There are both multiple parties and multiple claims in this case. Rule 54(b) of the Massachusetts Rules of Civil Procedure applies. It provides, in relevant part: "When more than one claim for relief is presented in an action . . . or when multiple parties are involved, the court may direct the entry of a final judgment as to one or more but fewer than all of the claims or parties only upon an express determination that there is no just reason for delay and upon an express direction for the entry of judgment. In the absence of such determination and direction, any order or other form of decision, however designated, which adjudicates fewer than all the claims or the rights and liabilities of fewer than all the parties shall not terminate the action as to any of the claims or parties, and the order or other form of decision is subject to revision at any time before the entry of judgment adjudicating all the claims and the rights and liabilities of all the parties." Mass. R. Civ. P. 54(b). In the absence of such determination and direction, no appeal can be taken from a trial court's partial "judgment" on a claim prior to entry of a final judgment disposing of all claims against all parties to the action. Bragdon v. Bradford O. Emerson, Inc., 19 Mass. App. Ct. 420, 422-423 (1985). "Whether there are multiple claims in an action and whether those claims have been finally adjudicated are matters of law subject to plenary review by an appellate court." Yanis v. Paquin, 96 Mass. App. Ct. 134, 138 (2019), quoting Long v. Wickett, 50 Mass. App. Ct. 380, 386 (2000).
Here, it is undisputed that the critical act of docketing judgments as to all counts did not occur on June 12, 2019. Due to a clerical error, the judgment as to count IV of the F.L. Roberts counts was not docketed until July 2, 2019. The second judge's establishment of different dates for entry of judgment for purposes of filing an appeal of the Quetti counts was improper because there was insufficient evidence in the record to support a finding that the first judge made an "express determination that there is no just reason for delay" as required by Mass. R. Civ. P. 54 (b). [Note 4] Under the circumstances of this case, the action as to all counts was not terminated for purposes of triggering appellate rights and obligations until July 2, 2019. Id. Compare Joseph A. Fortin Constr., Inc. v. Massachusetts Hous. Fin. Agency, 392 Mass. 440, 441 n.2 (1984) (judge's decision stating "no just reason for delay" and "[t]he plaintiff's claim is dismissed with prejudice" sufficient to trigger appeal rights and obligations).

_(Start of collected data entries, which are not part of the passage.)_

MapMan bin: Phytohormone action > auxin > biosynthesis > indole-3-acetamide (IAM) pathway > indole-3-acetamide hydrolase *(AMI1)
Species: Solanum tuberosum
Database: MapMan bin assignment (Mercator4 v7, UniTato)
Identifier: 10.2.1.2.1
Parent terms: is a Phytohormone action > auxin > biosynthesis > indole-3-acetamide (IAM) pathway

Genes assigned to this bin (1):
- Soltu.DM.10G021000
Organism: Manihot esculenta
Source: MapMan bin assignment (MapMan store resource 540)

ATPase component SYD/BRM/MINU (5):
- LOC110615321 (ATP-dependent helicase BRM)
- LOC110602165 (chromatin structure-remodeling complex protein SYD)
- LOC110614381 (ATP-dependent helicase BRM)
- LOC110602637 (probable ATP-dependent DNA helicase CHR12)
- LOC110611477 (probable ATP-dependent DNA helicase CHR12)

Component SWI3 (6):
- LOC110601506 (SWI/SNF complex subunit SWI3D)
- LOC110605865 (SWI/SNF complex subunit SWI3B)
- LOC110606163 (SWI/SNF complex subunit SWI3C)
- LOC110609047 (SWI/SNF complex subunit SWI3C)
- LOC110617030 (SWI/SNF complex subunit SWI3A)
- manes.14g048700

Component SWP73 (2):
- LOC110605173 (SWI/SNF complex component SNF12 homolog)
- LOC110601776 (SWI/SNF complex component SNF12 homolog)

Component ARP7 (1):
- LOC110625043 (actin-related protein 7)

Component BSH (1):
- LOC110614535 (chromatin structure-remodeling complex protein BSH)

MapMan bin: Chromatin organisation > nucleosome remodeling > SWI/SNF chromatin remodeling complexes > core modules
Identifier: 12.4.1.1
Parent terms: is a Chromatin organisation > nucleosome remodeling > SWI/SNF chromatin remodeling complexes
Child terms with annotated genes: Chromatin organisation > nucleosome remodeling > SWI/SNF chromatin remodeling complexes > core modules > ATPase component SYD/BRM/MINU (5); Chromatin organisation > nucleosome remodeling > SWI/SNF chromatin remodeling complexes > core modules > component SWI3 (6); Chromatin organisation > nucleosome remodeling > SWI/SNF chromatin remodeling complexes > core modules > component SWP73 (2); Chromatin organisation > nucleosome remodeling > SWI/SNF chromatin remodeling complexes > core modules > component ARP7 (1); Chromatin organisation > nucleosome remodeling > SWI/SNF chromatin remodeling complexes > core modules > component BSH (1)
A KEGG organism pathway
Organism: Strongylocentrotus purpuratus (purple sea urchin) (Eukaryotes > Animals > other Deuterostomes > Echinoderms)

Reactions:
3-Methyl-2-oxobutanoic acid => L-Valine. L-Valine + 2-Oxoglutarate <=> 3-Methyl-2-oxobutanoic acid + L-Glutamate (R01214, EC 2.6.1.42). Catalysed by branched-chain amino acid aminotransferase: 115919491, 583254.
(S)-3-Methyl-2-oxopentanoic acid => L-Isoleucine. L-Isoleucine + 2-Oxoglutarate <=> (S)-3-Methyl-2-oxopentanoic acid + L-Glutamate (R02199, EC 2.6.1.42). Catalysed by branched-chain amino acid aminotransferase: 115919491, 583254.
L-Threonine => 2-Oxobutanoate. L-Threonine <=> 2-Oxobutanoate + Ammonia (R00996, EC 4.3.1.19). Catalysed by threonine dehydratase: 115918011, 583271; L-serine/L-threonine ammonia-lyase: 594261.
L-Leucine <=> 4-Methyl-2-oxopentanoate. L-Leucine + 2-Oxoglutarate <=> 4-Methyl-2-oxopentanoate + L-Glutamate (R01090, EC 2.6.1.42). Catalysed by branched-chain amino acid aminotransferase: 115919491, 583254.

Compounds on the map:
Pyruvate; Acetyl-CoA; 2-Oxobutanoate; L-Leucine; 3-Methyl-2-oxobutanoic acid; L-Valine; L-Threonine; 4-Methyl-2-oxopentanoate; L-Isoleucine; (S)-3-Methyl-2-oxopentanoic acid; 2-Methylmaleate; alpha-Isopropylmalate; (R)-2-Methylmalate; 2-Isopropylmaleate; 3-Hydroxy-3-methyl-2-oxobutanoic acid; (2S)-2-Isopropyl-3-oxosuccinate; (R)-2,3-Dihydroxy-3-methylbutanoate; (2R,3S)-3-Isopropylmalate; (S)-2-Aceto-2-hydroxybutanoate; (R)-2,3-Dihydroxy-3-methylpentanoate; (S)-2-Acetolactate; D-erythro-3-Methylmalate; (R)-3-Hydroxy-3-methyl-2-oxopentanoate

This pathway is Valine, leucine and isoleucine biosynthesis - Strongylocentrotus purpuratus (purple sea urchin).
KEGG pathway spu00290
Class: Metabolism > Amino acid metabolism

Related pathways:
Glycine, serine and threonine metabolism; Valine, leucine and isoleucine degradation; Pyruvate metabolism
A KEGG organism pathway
Organism: Lonsdalea britannica (Prokaryotes > Bacteria > Enterobacteria > Lonsdalea)

[Reaction sequence 1]
(1) GTP => Formamidopyrimidine nucleoside triphosphate. GTP + H2O <=> Formamidopyrimidine nucleoside triphosphate (R00428, EC 3.5.4.16). Catalysed by GTP cyclohydrolase IA: CKQ53_15510.
(2) Formamidopyrimidine nucleoside triphosphate => 2,5-Diaminopyrimidine nucleoside triphosphate. Formamidopyrimidine nucleoside triphosphate + H2O <=> 2,5-Diaminopyrimidine nucleoside triphosphate + Formate (R05046, EC 3.5.4.16). Catalysed by GTP cyclohydrolase IA: CKQ53_15510.
(3) 2,5-Diaminopyrimidine nucleoside triphosphate <=> 2,5-Diamino-6-(5'-triphosphoryl-3',4'-trihydroxy-2'-oxopentyl)-amino-4-oxopyrimidine (R05048, EC 3.5.4.16). Catalysed by GTP cyclohydrolase IA: CKQ53_15510.
(4) 2,5-Diamino-6-(5'-triphosphoryl-3',4'-trihydroxy-2'-oxopentyl)-amino-4-oxopyrimidine => 7,8-Dihydroneopterin 3'-triphosphate. 7,8-Dihydroneopterin 3'-triphosphate + H2O <=> 2,5-Diamino-6-(5'-triphosphoryl-3',4'-trihydroxy-2'-oxopentyl)-amino-4-oxopyrimidine (R04639, EC 3.5.4.16). Catalysed by GTP cyclohydrolase IA: CKQ53_15510.
(5) 7,8-Dihydroneopterin 3'-triphosphate => Dihydroneopterin phosphate. 7,8-Dihydroneopterin 3'-triphosphate + H2O <=> Dihydroneopterin phosphate + Diphosphate (R04638, EC 3.6.1.67). Catalysed by dihydroneopterin triphosphate diphosphatase: CKQ53_14895.
(6) Dihydroneopterin phosphate => 7,8-Dihydroneopterin. Reaction R04621. No gene of this genome is placed on this step.
- Alternative to steps 5-6: 7,8-Dihydroneopterin 3'-triphosphate => 7,8-Dihydroneopterin. 7,8-Dihydroneopterin 3'-triphosphate + 3 H2O <=> 7,8-Dihydroneopterin + 3 Orthophosphate (R04620, EC 3.1.3.1). Catalysed by alkaline phosphatase: CKQ53_03830.
(7) 7,8-Dihydroneopterin => 6-(Hydroxymethyl)-7,8-dihydropterin. 7,8-Dihydroneopterin <=> Glycolaldehyde + 6-(Hydroxymethyl)-7,8-dihydropterin (R03504, EC 4.1.2.25). Catalysed by 7,8-dihydroneopterin aldolase/epimerase/oxygenase: folB (CKQ53_01905).
(8) 6-(Hydroxymethyl)-7,8-dihydropterin => 6-Hydroxymethyl-7,8-dihydropterin diphosphate. ATP + 6-(Hydroxymethyl)-7,8-dihydropterin <=> AMP + 6-Hydroxymethyl-7,8-dihydropterin diphosphate (R03503, EC 2.7.6.3). Catalysed by 2-amino-4-hydroxy-6-hydroxymethyldihydropteridine diphosphokinase: folK (CKQ53_00495).
(9) From the product of step 7: 6-(Hydroxymethyl)-7,8-dihydropterin => Dihydropteroate. 6-(Hydroxymethyl)-7,8-dihydropterin + 4-Aminobenzoate <=> Dihydropteroate + H2O (R03066, EC 2.5.1.15). Catalysed by dihydropteroate synthase: CKQ53_07900.
(10) From the product of step 8: 6-Hydroxymethyl-7,8-dihydropterin diphosphate => Dihydropteroate. 6-Hydroxymethyl-7,8-dihydropterin diphosphate + 4-Aminobenzoate <=> Diphosphate + Dihydropteroate (R03067, EC 2.5.1.15). Catalysed by dihydropteroate synthase: CKQ53_07900.
(11) Dihydropteroate => Dihydrofolate. ATP + Dihydropteroate + L-Glutamate <=> ADP + Orthophosphate + Dihydrofolate (R02237, EC 6.3.2.12, 6.3.2.17). Catalysed by dihydrofolate synthase / folylpolyglutamate synthase: CKQ53_16880.
(12) Dihydrofolate <=> Tetrahydrofolate. Tetrahydrofolate + NAD+ <=> Dihydrofolate + NADH + H+ (R00936, EC 1.5.1.3). Catalysed by dihydrofolate reductase: folA (CKQ53_02660). Alternatively: Tetrahydrofolate + NADP+ <=> Dihydrofolate + NADPH + H+ (R00939, EC 1.5.1.3). Catalysed by dihydrofolate reductase: folA.

[Reaction sequence 2]
(1) GTP => Formamidopyrimidine nucleoside triphosphate. Reaction R00428 (CKQ53_15510), as in step 1 of reaction sequence 1.
(2) Formamidopyrimidine nucleoside triphosphate => 2,5-Diaminopyrimidine nucleoside triphosphate. Reaction R05046 (CKQ53_15510), as in step 2 of reaction sequence 1.
(3) 2,5-Diaminopyrimidine nucleoside triphosphate => 2,5-Diamino-6-(5'-triphosphoryl-3',4'-trihydroxy-2'-oxopentyl)-amino-4-oxopyrimidine. Reaction R05048 (CKQ53_15510), as in step 3 of reaction sequence 1.
(4) 2,5-Diamino-6-(5'-triphosphoryl-3',4'-trihydroxy-2'-oxopentyl)-amino-4-oxopyrimidine => 7,8-Dihydroneopterin 3'-triphosphate. Reaction R04639 (CKQ53_15510), as in step 4 of reaction sequence 1.
(5) 7,8-Dihydroneopterin 3'-triphosphate => 6-Carboxy-5,6,7,8-tetrahydropterin. 7,8-Dihydroneopterin 3'-triphosphate + H2O <=> 6-Carboxy-5,6,7,8-tetrahydropterin + Acetaldehyde + Triphosphate (R09959, EC 4.1.2.50). Catalysed by 6-pyruvoyltetrahydropterin/6-carboxytetrahydropterin synthase: queD (CKQ53_01805).
(6) 6-Carboxy-5,6,7,8-tetrahydropterin => 7-Carboxy-7-carbaguanine. 6-Carboxy-5,6,7,8-tetrahydropterin <=> 7-Carboxy-7-carbaguanine + Ammonia (R10002, EC 4.3.99.3). Catalysed by 7-carboxy-7-deazaguanine synthase: CKQ53_01810.
(7) 7-Carboxy-7-carbaguanine => 7-Cyano-7-carbaguanine. 2 ATP + Ammonia + 7-Carboxy-7-carbaguanine <=> 2 AMP + 2 Diphosphate + 7-Cyano-7-carbaguanine (R09978, EC 6.3.4.20). Catalysed by 7-cyano-7-deazaguanine synthase: CKQ53_09735.
(8) 7-Cyano-7-carbaguanine => 7-Aminomethyl-7-carbaguanine. 7-Aminomethyl-7-carbaguanine + 2 NADP+ <=> 7-Cyano-7-carbaguanine + 2 NADPH + 2 H+ (R07605, EC 1.7.1.13). Catalysed by 7-cyano-7-deazaguanine reductase: CKQ53_08655.

[Reaction sequence 3]
(1) GTP => (8S)-3',8-Cyclo-7,8-dihydroguanosine 5'-triphosphate. GTP + S-Adenosyl-L-methionine + Reduced acceptor <=> (8S)-3',8-Cyclo-7,8-dihydroguanosine 5'-triphosphate + 5'-Deoxyadenosine + L-Methionine + Acceptor (R09394, EC 4.1.99.22). Catalysed by GTP 3',8-cyclase: CKQ53_15905.
(2) (8S)-3',8-Cyclo-7,8-dihydroguanosine 5'-triphosphate => Precursor Z. (8S)-3',8-Cyclo-7,8-dihydroguanosine 5'-triphosphate + H2O <=> Precursor Z + Diphosphate (R11372, EC 4.6.1.17). Catalysed by cyclic pyranopterin monophosphate synthase: moaC (CKQ53_15895).
(3) Precursor Z => Molybdopterin. Precursor Z + 2 Thiocarboxy-[sulfur-carrier protein] <=> Molybdopterin + 2 Sulfur-carrier protein (R09395, EC 2.8.1.12). Catalysed by molybdopterin synthase catalytic subunit: moaE (CKQ53_15885).
(4) Molybdopterin => Adenylated molybdopterin. ATP + Molybdopterin <=> Diphosphate + Adenylated molybdopterin (R09726, EC 2.7.7.75). Catalysed by molybdopterin adenylyltransferase: moaB (CKQ53_15900); molybdopterin adenylyltransferase: CKQ53_02755.
(5) Adenylated molybdopterin => Molybdoenzyme molybdenum cofactor. Adenylated molybdopterin + Molybdate <=> Molybdoenzyme molybdenum cofactor + AMP + H2O (R09735, EC 2.10.1.1). Catalysed by molybdopterin molybdotransferase: CKQ53_16030.

[Further reactions]
- GTP => 2,5-Diamino-6-(5-phospho-D-ribosylamino)pyrimidin-4(3H)-one. GTP + 4 H2O <=> Formate + 2,5-Diamino-6-(5-phospho-D-ribosylamino)pyrimidin-4(3H)-one + 2 Orthophosphate (R00425, EC 3.5.4.25). Catalysed by GTP cyclohydrolase II: ribA (CKQ53_12800).
- 7,8-Dihydroneopterin 3'-triphosphate => 6-Pyruvoyltetrahydropterin. 7,8-Dihydroneopterin 3'-triphosphate <=> 6-Pyruvoyltetrahydropterin + Triphosphate (R04286, EC 4.2.3.12). Catalysed by 6-pyruvoyltetrahydropterin/6-carboxytetrahydropterin synthase: queD.
- 7,8-Dihydroneopterin => 7,8-Dihydroxanthopterin. 7,8-Dihydroneopterin + Oxygen <=> 7,8-Dihydroxanthopterin + Formate + Glycolaldehyde (R11037, EC 1.13.11.81). Catalysed by 7,8-dihydroneopterin aldolase/epimerase/oxygenase: folB.
- 7,8-Dihydroneopterin <=> 7,8-Dihydromonapterin (R11073, EC 5.1.99.8). Catalysed by 7,8-dihydroneopterin aldolase/epimerase/oxygenase: folB.
- Dihydrofolate <=> Folate. Dihydrofolate + NAD+ <=> Folate + NADH + H+ (R02235, EC 1.5.1.3). Catalysed by dihydrofolate reductase: folA.
- Folate => Tetrahydrofolate. Tetrahydrofolate + 2 NAD+ <=> Folate + 2 NADH + 2 H+ (R00937, EC 1.5.1.3). Catalysed by dihydrofolate reductase: folA.
- Tetrahydrofolate <=> THF-L-glutamate. ATP + Tetrahydrofolate + L-Glutamate <=> ADP + Orthophosphate + THF-L-glutamate (R00942, EC 6.3.2.17). Catalysed by dihydrofolate synthase / folylpolyglutamate synthase: CKQ53_16880.
- Folate => Tetrahydrofolate. Tetrahydrofolate + 2 NADP+ <=> Folate + 2 NADPH + 2 H+ (R00940, EC 1.5.1.3). Catalysed by dihydrofolate reductase: folA.
- Dihydrofolate <=> Folate. Dihydrofolate + NADP+ <=> Folate + NADPH + H+ (R02236, EC 1.5.1.3). Catalysed by dihydrofolate reductase: folA.
- 7,8-Dihydrobiopterin => Tetrahydrobiopterin. Tetrahydrobiopterin + NADP+ <=> 7,8-Dihydrobiopterin + NADPH + H+ (R11765, EC 1.5.1.3). Catalysed by dihydrofolate reductase: folA.
- Molybdoenzyme molybdenum cofactor => Guanylyl molybdenum cofactor. Molybdoenzyme molybdenum cofactor + GTP <=> Guanylyl molybdenum cofactor + Diphosphate (R11581, EC 2.7.7.77). Catalysed by molybdenum cofactor guanylyltransferase: mobA (CKQ53_04960).
- Molybdoenzyme molybdenum cofactor => Cytidylyl molybdenum cofactor. Molybdoenzyme molybdenum cofactor + CTP <=> Cytidylyl molybdenum cofactor + Diphosphate (R11582, EC 2.7.7.76). Catalysed by molybdenum cofactor cytidylyltransferase: CKQ53_16460.
- Chorismate => 4-Amino-4-deoxychorismate. Chorismate + L-Glutamine <=> 4-Amino-4-deoxychorismate + L-Glutamate (R01716, EC 2.6.1.85). Catalysed by para-aminobenzoate synthetase component II: CKQ53_03675.
- 4-Amino-4-deoxychorismate => 4-Aminobenzoate. 4-Amino-4-deoxychorismate <=> 4-Aminobenzoate + Pyruvate (R05553, EC 4.1.3.38). Catalysed by 4-amino-4-deoxychorismate lyase: CKQ53_12240.
- THF-polyglutamate <=> THF-polyglutamate. ATP + THF-polyglutamate(n) + L-Glutamate <=> ADP + Orthophosphate + THF-polyglutamate(n+1) (R04241, EC 6.3.2.17). Catalysed by dihydrofolate synthase / folylpolyglutamate synthase: CKQ53_16880.

This pathway is Folate biosynthesis - Lonsdalea britannica.
KEGG pathway lbq00790
Class: Metabolism > Metabolism of cofactors and vitamins

[Modules complete in this genome]
- Tetrahydrofolate biosynthesis, GTP => THF (M00126)
- Molybdenum cofactor biosynthesis, GTP => molybdenum cofactor (M00880)
- PreQ1 biosynthesis, GTP => 7-Aminomethyl-7-deazaguanine (M00988)
EMBL GEMs Marinilabilia salmonicolor JCM 21150: NAD Metabolism
Organism: Marinilabilia salmonicolor JCM 21150
6 reactions and 5 genes.
The model file names no subsystems; reactions are grouped by the subsystem or pathway that their identifiers have in BiGG, VMH, KEGG or MetaCyc.

- ATP + Deamino-NAD+ + L-Glutamine + H2O → AMP + L-Glutamate + H+ + NAD+ + Diphosphate in the cytosol. Nicotinate-mononucleotide adenylyltransferase (EC 6.3.5.1), encoded by WP_010662712.1 or WP_010663516.1.
- H2O + NMN → Phosphate + N Ribosylnicotinamide C11H15N2O5 in the cytosol. Nicotinamide ribonucleotide phosphohydrolase (EC 3.1.3.5), encoded by WP_010663418.1 or WP_010664334.1.
- Phosphate + N Ribosylnicotinamide C11H15N2O5 ⇌ H+ + Nicotinamide + Alpha-D-Ribose 1-phosphate in the cytosol. Purine nucleoside phosphorylase (EC 2.4.2.1), encoded by WP_010664878.1.
- H+ + Nicotinate + Alpha-D-Ribose 1-phosphate → Phosphate + Nicotinate D-ribonucleoside in the cytosol. Nucleotide phosphatase (EC 2.4.2.1), encoded by WP_010664878.1.
- ATP + Nicotinate D-ribonucleoside → ADP + H+ + Nicotinate D-ribonucleotide in the cytosol. Nicotinate D-ribonucleotide synthase (ATP) (EC 2.7.1.173), encoded by WP_010664334.1.
- H2O + Nicotinate D-ribonucleotide → Phosphate + Nicotinate D-ribonucleoside in the cytosol. 5'-nucleotidase (EC 3.1.3.5), encoded by WP_010663418.1 or WP_010664334.1.
A KEGG organism pathway
Organism: Polycladomyces abyssicola (Prokaryotes > Bacteria > Bacilli > Polycladomyces)

[Reaction sequence 1]
1. L-Aspartate => 4-Phospho-L-aspartate. ATP + L-Aspartate <=> ADP + 4-Phospho-L-aspartate (R00480, EC 2.7.2.4). Catalysed by aspartate kinase: dapG (JIR001_18230), JIR001_09490.
2. 4-Phospho-L-aspartate => L-Aspartate 4-semialdehyde. L-Aspartate 4-semialdehyde + Orthophosphate + NADP+ <=> 4-Phospho-L-aspartate + NADPH + H+ (R02291, EC 1.2.1.11). Catalysed by aspartate-semialdehyde dehydrogenase: asd (JIR001_18240).
3. L-Aspartate 4-semialdehyde <=> L-Homoserine. L-Homoserine + NAD+ <=> L-Aspartate 4-semialdehyde + NADH + H+ (R01773, EC 1.1.1.3). Catalysed by homoserine dehydrogenase: JIR001_25810. Alternatively: L-Homoserine + NADP+ <=> L-Aspartate 4-semialdehyde + NADPH + H+ (R01775, EC 1.1.1.3). Catalysed by homoserine dehydrogenase: JIR001_25810.
4. L-Homoserine => O-Phospho-L-homoserine. ATP + L-Homoserine <=> ADP + O-Phospho-L-homoserine (R01771, EC 2.7.1.39). Catalysed by homoserine kinase: thrB (JIR001_10640).
5. O-Phospho-L-homoserine => L-Threonine. O-Phospho-L-homoserine + H2O <=> L-Threonine + Orthophosphate (R01466, EC 4.2.3.1). Catalysed by threonine synthase: JIR001_31150, JIR001_06220, thrC (JIR001_10630).

[Reaction sequence 2]
1. L-Aspartate => 4-Phospho-L-aspartate. Reaction R00480 (dapG, JIR001_09490), as in step 1 of reaction sequence 1.
2. 4-Phospho-L-aspartate => L-Aspartate 4-semialdehyde. Reaction R02291 (asd), as in step 2 of reaction sequence 1.
3. L-Aspartate 4-semialdehyde => L-2,4-Diaminobutanoate. L-Glutamate + L-Aspartate 4-semialdehyde <=> 2-Oxoglutarate + L-2,4-Diaminobutanoate (R06977, EC 2.6.1.76). Catalysed by diaminobutyrate-2-oxoglutarate transaminase: ectB (JIR001_28600).
4. L-2,4-Diaminobutanoate => N(gamma)-Acetyldiaminobutyrate. L-2,4-Diaminobutanoate + Acetyl-CoA <=> N(gamma)-Acetyldiaminobutyrate + CoA (R06978, EC 2.3.1.178). Catalysed by L-2,4-diaminobutyric acid acetyltransferase: ectA (JIR001_28610).
5. N(gamma)-Acetyldiaminobutyrate => Ectoine. N(gamma)-Acetyldiaminobutyrate <=> H2O + Ectoine (R06979, EC 4.2.1.108). Catalysed by L-ectoine synthase: ectC (JIR001_28590).

[Reaction sequence 3]
1. Choline => Betaine aldehyde. Choline + NAD+ <=> Betaine aldehyde + NADH + H+ (R08557, EC 1.1.1.1). Catalysed by choline dehydrogenase: gbsB (JIR001_26220). Alternatively: Choline + NADP+ <=> Betaine aldehyde + NADPH + H+ (R08558, EC 1.1.1.1). Catalysed by choline dehydrogenase: gbsB.
2. Betaine aldehyde => Betaine. Betaine aldehyde + NAD+ + H2O <=> Betaine + NADH + 2 H+ (R02565, EC 1.2.1.8). Catalysed by betaine-aldehyde dehydrogenase: gbsA_3 (JIR001_12350), gbsA_4 (JIR001_26210). Alternatively: Betaine aldehyde + NADP+ + H2O <=> Betaine + NADPH + 2 H+ (R02566, EC 1.2.1.8). Catalysed by betaine-aldehyde dehydrogenase: gbsA_3, gbsA_4.

[Reaction sequence 4]
1. Glycine + Lipoylprotein <=> [Protein]-S8-aminomethyldihydrolipoyllysine + CO2 (R03425, EC 1.4.4.2). Catalysed by glycine cleavage system P protein (glycine dehydrogenase) subunit 1: gcvPA (JIR001_11900); glycine cleavage system P protein (glycine dehydrogenase) subunit 2: gcvPB (JIR001_11910).
2. [Protein]-S8-aminomethyldihydrolipoyllysine + Tetrahydrofolate <=> Dihydrolipoylprotein + 5,10-Methylenetetrahydrofolate + Ammonia (R04125, EC 2.1.2.10). Catalysed by glycine cleavage system T protein (aminomethyltransferase): gcvT (JIR001_11890).
3. Dihydrolipoylprotein => Lipoylprotein. Dihydrolipoylprotein + NAD+ <=> Lipoylprotein + NADH + H+ (R03815, EC 1.8.1.4). Catalysed by dihydrolipoyl dehydrogenase: bfmBC (JIR001_14040), JIR001_04620.
4. From the substrate of step 2: Glycine + Tetrahydrofolate => Ammonia + 5,10-Methylenetetrahydrofolate. Glycine + Tetrahydrofolate + NAD+ <=> 5,10-Methylenetetrahydrofolate + Ammonia + CO2 + NADH + H+ (R01221, EC 1.4.1.27). Catalysed by glycine cleavage system P protein (glycine dehydrogenase) subunit 1: gcvPA; glycine cleavage system P protein (glycine dehydrogenase) subunit 2: gcvPB; dihydrolipoyl dehydrogenase: bfmBC, JIR001_04620; glycine cleavage system T protein (aminomethyltransferase): gcvT; glycine cleavage system H protein: gcvH (JIR001_04350).

[Further reactions]
- Glycine <=> L-Serine. 5,10-Methylenetetrahydrofolate + Glycine + H2O <=> Tetrahydrofolate + L-Serine (R00945, EC 2.1.2.1). Catalysed by glycine hydroxymethyltransferase: glyA (JIR001_30520).
- L-Serine => Pyruvate. L-Serine <=> Pyruvate + Ammonia (R00220, EC 4.3.1.17, 4.3.1.19). Catalysed by L-serine dehydratase: sdaAA (JIR001_19570), sdaAB (JIR001_19580); threonine dehydratase: JIR001_06110, JIR001_10890.
- 3-Phospho-D-glycerate <=> 3-Phosphonooxypyruvate. 3-Phospho-D-glycerate + NAD+ <=> 3-Phosphonooxypyruvate + NADH + H+ (R01513, EC 1.1.1.95). Catalysed by D-3-phosphoglycerate dehydrogenase / 2-oxoglutarate reductase: JIR001_13490, serA (JIR001_15130).
- L-Cystathionine <=> L-Cysteine. L-Cystathionine + H2O <=> L-Cysteine + Ammonia + 2-Oxobutanoate (R01001, EC 4.4.1.1). Catalysed by cystathionine gamma-lyase: mdeA (JIR001_31160); cystathionine gamma-lyase / homocysteine desulfhydrase: JIR001_06880.
- Ectoine => 5-Hydroxyectoine. Ectoine + 2-Oxoglutarate + Oxygen <=> 5-Hydroxyectoine + Succinate + CO2 (R08050, EC 1.14.11.55). Catalysed by ectoine hydroxylase: JIR001_28580.
- Glycine <=> L-2-Amino-3-oxobutanoic acid. Acetyl-CoA + Glycine <=> CoA + L-2-Amino-3-oxobutanoic acid (R00371, EC 2.3.1.29). Catalysed by glycine C-acetyltransferase: kbl (JIR001_17820).
- Aminoacetone => Methylglyoxal. Aminoacetone + H2O + Oxygen <=> Methylglyoxal + Ammonia + Hydrogen peroxide (R02529, EC 1.4.3.4). Catalysed by monoamine oxidase: yobN (JIR001_16410), JIR001_29820.
- L-Threonine => 2-Oxobutanoate. L-Threonine <=> 2-Oxobutanoate + Ammonia (R00996, EC 4.3.1.19). Catalysed by threonine dehydratase: JIR001_06110, JIR001_10890.
- L-Threonine => L-2-Amino-3-oxobutanoic acid. L-Threonine + NAD+ <=> L-2-Amino-3-oxobutanoic acid + NADH + H+ (R01465, EC 1.1.1.103). Catalysed by threonine 3-dehydrogenase: tdh (JIR001_17830).
- L-Serine => Phosphatidylserine. CDP-diacylglycerol + L-Serine <=> CMP + Phosphatidylserine (R01800, EC 2.7.8.8). Catalysed by CDP-diacylglycerol---serine O-phosphatidyltransferase: pssA (JIR001_01450).
- L-Serine => L-Tryptophan. L-Serine + Indoleglycerol phosphate <=> L-Tryptophan + D-Glyceraldehyde 3-phosphate + H2O (R02722, EC 4.2.1.20). Catalysed by tryptophan synthase alpha chain: trpA (JIR001_15820); tryptophan synthase beta chain: trpB (JIR001_15810), trpB-1 (JIR001_09760).
- D-Glycerate => 2-Phospho-D-glycerate. D-Glycerate + ATP <=> 2-Phospho-D-glycerate + ADP (R08572, EC 2.7.1.165). Catalysed by glycerate 2-kinase: JIR001_18840.
- 2-Phospho-D-glycerate <=> 3-Phospho-D-glycerate (R01518, EC 5.4.2.11, 5.4.2.12). Catalysed by 2,3-bisphosphoglycerate-independent phosphoglycerate mutase: gpmI (JIR001_28820); 2,3-bisphosphoglycerate-dependent phosphoglycerate mutase: JIR001_24450.

Name of this pathway: Glycine, serine and threonine metabolism - Polycladomyces abyssicola
KEGG pathway pabs00260
Class: Metabolism > Amino acid metabolism

[Modules complete in this genome]
- Ectoine biosynthesis, aspartate => ectoine (M00033)
- Threonine biosynthesis, aspartate => homoserine => threonine (M00018)
- Betaine biosynthesis, choline => betaine (M00555)
- Glycine cleavage system (M00621)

The dismissal of the plaintiffs' appeal from the judgment on counts I and III is reversed, and the matter is returned to the Pittsfield District Court for the continued prosecution of the plaintiffs' appeal that was filed on July 10, 2019. [Note 5]
So ordered.
FOOTNOTES
[Note 1] Gloria M. McMahon.
[Note 2] F.L. Roberts and Company, Inc.
[Note 3] The plaintiffs' appeal of the summary judgment motion on the F.L. Roberts counts is stayed pending determination of this appeal.
[Note 4] It is uncontested that the parties did not request such action.
[Note 5] In light of our decision on the first issue, we do not address the ruling on the Rule 60 motion.